THE INPUT section start

phospholipases in an organism or community that the file does not name
Subsystem of Fischerella-sp-NIES-3754 (paromita98/RECONSTRUCTION-OF-GENOME-SCALE-METABOLIC-MODEL), a genome-scale metabolic model of an organism or community that the file does not name. It holds 3 reactions and 1 gene.

1. Phosphatidylcholine phosphatidohydrolase (rxn05963_c0), EC 3.1.4.4
   H2O + Lecithin ⇌ Choline + 1,2-diacyl-sn-glycerol 3-phosphate  (cytosol)
   Genes: NZ_AP017305_1_4621625_4623148
   KEGG R01310; MetaNetX MNXR106916

2. Phosphatidylethanolamine phosphatidohydrolase (rxn06086_c0), EC 3.1.4.4
   H2O + H+ + Phosphatidylethanolamine → 1,2-diacyl-sn-glycerol 3-phosphate + Aminoethanol  (cytosol)
   Genes: NZ_AP017305_1_4621625_4623148
   KEGG R02051; MetaNetX MNXR107288

3. rxn07262 (rxn07262_c0), EC 3.1.4.4
   H2O + H+ + Plasmenylethanolamine → Aminoethanol + 2-Acyl-1-(1-alkenyl)-sn-glycero-3-phosphate  (cytosol)
   Genes: NZ_AP017305_1_4621625_4623148
   KEGG R07385; MetaNetX MNXR111042
pentose phosphate pathway (non-oxidative branch) in an organism or community that the file does not name
Subsystem of output_orthofinder_from_LF82 (PaulineGHG/aucomana), a genome-scale metabolic model of an organism or community that the file does not name. It holds 5 reactions and 7 genes.

1. Transketolase 1
   D-sedoheptulose 7-phosphate + D-glyceraldehyde 3-phosphate ⇌ D-ribose 5-phosphate + D-xylulose 5-phosphate  (cytosol)
   Genes: (EC042_3144) or (EC042_2664)

2. ribose-5-phosphate isomerase A
   D-ribose 5-phosphate ⇌ D-ribulose 5-phosphate  (cytosol)
   Genes: (EC042_3124) or (EC042_4457)

3. ribulose-phosphate 3-epimerase
   D-ribulose 5-phosphate ⇌ D-xylulose 5-phosphate  (cytosol)
   Genes: EC042_3647

4. Transketolase 2
   D-erythrose 4-phosphate + D-xylulose 5-phosphate ⇌ β-D-fructofuranose 6-phosphate + D-glyceraldehyde 3-phosphate  (cytosol)
   Genes: EC042_2664

5. Transaldolase B
   D-sedoheptulose 7-phosphate + D-glyceraldehyde 3-phosphate ⇌ β-D-fructofuranose 6-phosphate + D-erythrose 4-phosphate  (cytosol)
   Genes: (EC042_0009) or (EC042_2663)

THE INPUT section end

YOUR TASK |
Track down every line in the entries that includes the string "Transketolase", and copy it.

PROBLEM SOLUTION |
1. Transketolase 1
4. Transketolase 2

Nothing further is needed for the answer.